WHAT YOU WILL DO: Take every line from the material that has the word "adenine" in it.

══════════════════════════════

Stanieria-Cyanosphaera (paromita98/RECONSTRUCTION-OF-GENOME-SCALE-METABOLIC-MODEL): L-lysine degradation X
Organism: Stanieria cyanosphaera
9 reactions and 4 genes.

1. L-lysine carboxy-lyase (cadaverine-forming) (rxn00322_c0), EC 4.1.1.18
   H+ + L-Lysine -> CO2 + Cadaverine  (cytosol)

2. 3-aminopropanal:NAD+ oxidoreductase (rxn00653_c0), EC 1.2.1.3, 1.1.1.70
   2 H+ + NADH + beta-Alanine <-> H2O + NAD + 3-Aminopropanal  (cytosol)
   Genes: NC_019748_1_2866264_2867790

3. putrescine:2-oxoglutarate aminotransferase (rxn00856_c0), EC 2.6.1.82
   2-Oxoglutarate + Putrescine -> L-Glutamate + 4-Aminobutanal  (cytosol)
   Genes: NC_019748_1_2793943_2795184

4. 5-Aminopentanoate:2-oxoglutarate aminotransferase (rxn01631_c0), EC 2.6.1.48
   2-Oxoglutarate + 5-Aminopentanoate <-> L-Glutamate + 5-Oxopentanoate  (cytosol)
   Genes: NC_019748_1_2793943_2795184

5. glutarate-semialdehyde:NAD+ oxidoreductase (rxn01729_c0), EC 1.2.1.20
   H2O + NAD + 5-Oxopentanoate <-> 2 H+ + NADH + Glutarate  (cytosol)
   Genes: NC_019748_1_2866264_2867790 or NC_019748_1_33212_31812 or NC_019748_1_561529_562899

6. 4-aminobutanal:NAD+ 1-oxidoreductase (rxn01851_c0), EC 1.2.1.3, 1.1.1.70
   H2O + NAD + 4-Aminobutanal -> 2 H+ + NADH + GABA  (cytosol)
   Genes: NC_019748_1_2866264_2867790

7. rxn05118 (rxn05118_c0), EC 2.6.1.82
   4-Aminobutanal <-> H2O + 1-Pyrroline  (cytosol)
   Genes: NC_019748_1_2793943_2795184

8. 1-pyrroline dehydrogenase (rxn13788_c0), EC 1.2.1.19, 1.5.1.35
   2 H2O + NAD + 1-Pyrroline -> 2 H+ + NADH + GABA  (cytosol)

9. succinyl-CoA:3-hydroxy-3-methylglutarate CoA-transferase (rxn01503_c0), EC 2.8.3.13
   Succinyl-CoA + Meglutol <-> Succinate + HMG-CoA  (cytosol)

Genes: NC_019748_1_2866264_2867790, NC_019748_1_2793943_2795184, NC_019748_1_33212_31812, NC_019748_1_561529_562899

══════════════════════════════

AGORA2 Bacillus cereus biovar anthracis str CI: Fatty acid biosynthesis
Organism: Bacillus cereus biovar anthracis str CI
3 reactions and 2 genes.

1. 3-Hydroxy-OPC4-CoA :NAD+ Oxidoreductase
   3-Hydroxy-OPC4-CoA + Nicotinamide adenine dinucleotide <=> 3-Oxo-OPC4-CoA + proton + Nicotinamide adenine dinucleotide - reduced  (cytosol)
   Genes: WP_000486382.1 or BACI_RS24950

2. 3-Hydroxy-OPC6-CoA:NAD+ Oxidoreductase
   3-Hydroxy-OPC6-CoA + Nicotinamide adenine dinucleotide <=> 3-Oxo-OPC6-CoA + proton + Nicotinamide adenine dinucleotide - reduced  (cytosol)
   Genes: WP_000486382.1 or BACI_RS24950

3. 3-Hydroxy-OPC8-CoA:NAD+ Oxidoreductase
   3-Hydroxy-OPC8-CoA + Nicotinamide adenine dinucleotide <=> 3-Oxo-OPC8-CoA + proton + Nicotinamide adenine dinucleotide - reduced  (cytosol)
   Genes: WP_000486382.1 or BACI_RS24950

══════════════════════════════

WRITTEN REPLY:
   3-Hydroxy-OPC4-CoA + Nicotinamide adenine dinucleotide <=> 3-Oxo-OPC4-CoA + proton + Nicotinamide adenine dinucleotide - reduced  (cytosol)
   3-Hydroxy-OPC6-CoA + Nicotinamide adenine dinucleotide <=> 3-Oxo-OPC6-CoA + proton + Nicotinamide adenine dinucleotide - reduced  (cytosol)
   3-Hydroxy-OPC8-CoA + Nicotinamide adenine dinucleotide <=> 3-Oxo-OPC8-CoA + proton + Nicotinamide adenine dinucleotide - reduced  (cytosol)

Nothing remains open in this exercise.